The records are to be restated in their entirety, word for word.
━━ EXTRACTED MATERIAL
One subsystem of AGORA2 Escherichia coli 99 0713, a genome-scale metabolic model of Escherichia coli 99 0713, version 2.01: 5 reactions and 3 genes.

- 4-Hydroxymethylsalicylate + 2 H+ + NADH + O2 -> 4-Hydroxymethylcatechol + CO2 + H2O + NAD+ in the cytosol. salicylate,NADH:oxygen oxidoreductase (EC 1.14.13.1), encoded by WP_000170147.1. MetaNetX MNXR74932.
- 2 H+ + m-Cresotic acid + NADH + O2 -> 4-Methylcatechol + CO2 + H2O + NAD+ in the cytosol. salicylate,NADH:oxygen oxidoreductase (EC 1.14.13.1), encoded by WP_000170147.1. MetaNetX MNXR60327.
- 2-Methylnaphthalene + Fumarate -> Naphthyl-2-methyl-succinic acid in the cytosol. Spore photoproduct lyase (EC 4.1.99.-), encoded by WP_001076997.1. MetaNetX MNXR74911.
- Naphthyl-2-methyl-succinic acid + Succinyl-CoA <-> Naphthyl-2-methyl-succinyl-CoA + Succinate in the cytosol. Acetyl-CoA:acetoacetyl-CoA transferase, alpha subunit (EC 2.8.3.8) (EC 2.8.3.-), encoded by BE07_RS13290 and BE07_RS13290. MetaNetX MNXR74912.
- 3-Methylsalicylate + 2 H+ + NADH + O2 -> 3-Methylcatechol + CO2 + H2O + NAD+ in the cytosol. salicylate,NADH:oxygen oxidoreductase (EC 1.14.13.1), encoded by WP_000170147.1. MetaNetX MNXR60320.

Subsystem: Naphthalene degradation
- ATP [cytosol] + Biotin [extracellular space] + H2O [cytosol] → ADP [cytosol] + Biotin [cytosol] + H+ [cytosol] + Phosphate [cytosol]. Biotin ABC transporter, encoded by k141_44_4 and k141_84_69.
- ATP [cytosol] + Calcium [cytosol] + H2O [cytosol] → ADP [cytosol] + Calcium [extracellular space] + H+ [cytosol] + Phosphate [cytosol]. Calcium efflux  via ABC system (EC 3.6.3.8), encoded by k141_101_41. Rhea 18105, 18106; MetaNetX MNXR96435.
- ATP [cytosol] + Cadmium [cytosol] + H2O [cytosol] → ADP [cytosol] + Cadmium [extracellular space] + H+ [cytosol] + Phosphate [cytosol]. Cadmium transport out via ABC system (EC 3.6.3.3, 3.6.3.46), encoded by k141_40_64 or k141_47_27. Rhea 12132, 12133; MetaNetX MNXR96495.
- ATP [cytosol] + Cellobiose [extracellular space] + H2O [cytosol] → ADP [cytosol] + Cellobiose [cytosol] + H+ [cytosol] + Phosphate [cytosol]. Cellobiose transport via ATP transporter, encoded by k141_44_171. MetaNetX MNXR96587.
- ATP [cytosol] + Choline sulfate [extracellular space] + H2O [cytosol] → ADP [cytosol] + Choline sulfate [cytosol] + H+ [cytosol] + Phosphate [cytosol]. Choline sulfate transport in via ABC system, encoded by k141_102_19. MetaNetX MNXR96706.
- CoA [extracellular space] ⇌ CoA [cytosol]. COAt, no gene assigned. MetaNetX MNXR96815.
- ATP [cytosol] + L-Carnitine [extracellular space] + H2O [cytosol] → ADP [cytosol] + L-Carnitine [cytosol] + H+ [cytosol] + Phosphate [cytosol]. L-carnitine transport via ABC system, encoded by k141_102_19. Rhea 38719, 38720; MetaNetX MNXR96905.
- ATP [cytosol] + L-Cysteine [extracellular space] + H2O [cytosol] → ADP [cytosol] + L-Cysteine [cytosol] + H+ [cytosol] + Phosphate [cytosol]. L-cysteine transport via ABC system (EC 3.6.3.21), encoded by k141_104_81 or k141_42_41 or k141_84_98 or k141_84_99 or (k141_104_54 and k141_104_84 and k141_84_98). Rhea 29783, 29784; MetaNetX MNXR97025.
- Chloride [extracellular space] ⇌ Chloride [cytosol]. Major Facilitator(MFS) TCDB:2.A.1.14.6, encoded by k141_40_75. Rhea 29823, 29824; MetaNetX MNXR96797.
- D-Alanine [extracellular space] + H+ [extracellular space] → D-Alanine [cytosol] + H+ [cytosol]. D-alanine transport via proton symport, encoded by k141_40_103 or k141_40_96. Rhea 28903, 28904; MetaNetX MNXR97135.
- Dextrin [extracellular space] + H+ [extracellular space] → Dextrin [cytosol] + H+ [cytosol]. Dextrin transport in via proton symport, no gene assigned. MetaNetX MNXR97260.
- Ala L asp L [extracellular space] + ATP [cytosol] + H2O [cytosol] → ADP [cytosol] + Ala L asp L [cytosol] + H+ [cytosol] + Phosphate [cytosol]. Dipeptide transport via ABC system  ala asp, encoded by k141_44_170 and k141_44_171 and k141_44_201. Rhea 37263, 37264; MetaNetX MNXR97467.
- ATP [cytosol] + Gly glu L [extracellular space] + H2O [cytosol] → ADP [cytosol] + Gly glu L [cytosol] + H+ [cytosol] + Phosphate [cytosol]. Dipeptide transport via ABC system  gly glu, encoded by k141_44_170 and k141_44_171 and k141_44_201. MetaNetX MNXR97468.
━━━━
- THE ANSWER:
One subsystem of AGORA2 Escherichia coli 99 0713, a genome-scale metabolic model of Escherichia coli 99 0713, version 2.01: 5 reactions and 3 genes.

- 4-Hydroxymethylsalicylate + 2 H+ + NADH + O2 -> 4-Hydroxymethylcatechol + CO2 + H2O + NAD+ in the cytosol. salicylate,NADH:oxygen oxidoreductase (EC 1.14.13.1), encoded by WP_000170147.1. MetaNetX MNXR74932.
- 2 H+ + m-Cresotic acid + NADH + O2 -> 4-Methylcatechol + CO2 + H2O + NAD+ in the cytosol. salicylate,NADH:oxygen oxidoreductase (EC 1.14.13.1), encoded by WP_000170147.1. MetaNetX MNXR60327.
- 2-Methylnaphthalene + Fumarate -> Naphthyl-2-methyl-succinic acid in the cytosol. Spore photoproduct lyase (EC 4.1.99.-), encoded by WP_001076997.1. MetaNetX MNXR74911.
- Naphthyl-2-methyl-succinic acid + Succinyl-CoA <-> Naphthyl-2-methyl-succinyl-CoA + Succinate in the cytosol. Acetyl-CoA:acetoacetyl-CoA transferase, alpha subunit (EC 2.8.3.8) (EC 2.8.3.-), encoded by BE07_RS13290 and BE07_RS13290. MetaNetX MNXR74912.
- 3-Methylsalicylate + 2 H+ + NADH + O2 -> 3-Methylcatechol + CO2 + H2O + NAD+ in the cytosol. salicylate,NADH:oxygen oxidoreductase (EC 1.14.13.1), encoded by WP_000170147.1. MetaNetX MNXR60320.

Subsystem: Naphthalene degradation
- ATP [cytosol] + Biotin [extracellular space] + H2O [cytosol] → ADP [cytosol] + Biotin [cytosol] + H+ [cytosol] + Phosphate [cytosol]. Biotin ABC transporter, encoded by k141_44_4 and k141_84_69.
- ATP [cytosol] + Calcium [cytosol] + H2O [cytosol] → ADP [cytosol] + Calcium [extracellular space] + H+ [cytosol] + Phosphate [cytosol]. Calcium efflux  via ABC system (EC 3.6.3.8), encoded by k141_101_41. Rhea 18105, 18106; MetaNetX MNXR96435.
- ATP [cytosol] + Cadmium [cytosol] + H2O [cytosol] → ADP [cytosol] + Cadmium [extracellular space] + H+ [cytosol] + Phosphate [cytosol]. Cadmium transport out via ABC system (EC 3.6.3.3, 3.6.3.46), encoded by k141_40_64 or k141_47_27. Rhea 12132, 12133; MetaNetX MNXR96495.
- ATP [cytosol] + Cellobiose [extracellular space] + H2O [cytosol] → ADP [cytosol] + Cellobiose [cytosol] + H+ [cytosol] + Phosphate [cytosol]. Cellobiose transport via ATP transporter, encoded by k141_44_171. MetaNetX MNXR96587.
- ATP [cytosol] + Choline sulfate [extracellular space] + H2O [cytosol] → ADP [cytosol] + Choline sulfate [cytosol] + H+ [cytosol] + Phosphate [cytosol]. Choline sulfate transport in via ABC system, encoded by k141_102_19. MetaNetX MNXR96706.
- CoA [extracellular space] ⇌ CoA [cytosol]. COAt, no gene assigned. MetaNetX MNXR96815.
- ATP [cytosol] + L-Carnitine [extracellular space] + H2O [cytosol] → ADP [cytosol] + L-Carnitine [cytosol] + H+ [cytosol] + Phosphate [cytosol]. L-carnitine transport via ABC system, encoded by k141_102_19. Rhea 38719, 38720; MetaNetX MNXR96905.
- ATP [cytosol] + L-Cysteine [extracellular space] + H2O [cytosol] → ADP [cytosol] + L-Cysteine [cytosol] + H+ [cytosol] + Phosphate [cytosol]. L-cysteine transport via ABC system (EC 3.6.3.21), encoded by k141_104_81 or k141_42_41 or k141_84_98 or k141_84_99 or (k141_104_54 and k141_104_84 and k141_84_98). Rhea 29783, 29784; MetaNetX MNXR97025.
- Chloride [extracellular space] ⇌ Chloride [cytosol]. Major Facilitator(MFS) TCDB:2.A.1.14.6, encoded by k141_40_75. Rhea 29823, 29824; MetaNetX MNXR96797.
- D-Alanine [extracellular space] + H+ [extracellular space] → D-Alanine [cytosol] + H+ [cytosol]. D-alanine transport via proton symport, encoded by k141_40_103 or k141_40_96. Rhea 28903, 28904; MetaNetX MNXR97135.
- Dextrin [extracellular space] + H+ [extracellular space] → Dextrin [cytosol] + H+ [cytosol]. Dextrin transport in via proton symport, no gene assigned. MetaNetX MNXR97260.
- Ala L asp L [extracellular space] + ATP [cytosol] + H2O [cytosol] → ADP [cytosol] + Ala L asp L [cytosol] + H+ [cytosol] + Phosphate [cytosol]. Dipeptide transport via ABC system  ala asp, encoded by k141_44_170 and k141_44_171 and k141_44_201. Rhea 37263, 37264; MetaNetX MNXR97467.
- ATP [cytosol] + Gly glu L [extracellular space] + H2O [cytosol] → ADP [cytosol] + Gly glu L [cytosol] + H+ [cytosol] + Phosphate [cytosol]. Dipeptide transport via ABC system  gly glu, encoded by k141_44_170 and k141_44_171 and k141_44_201. MetaNetX MNXR97468.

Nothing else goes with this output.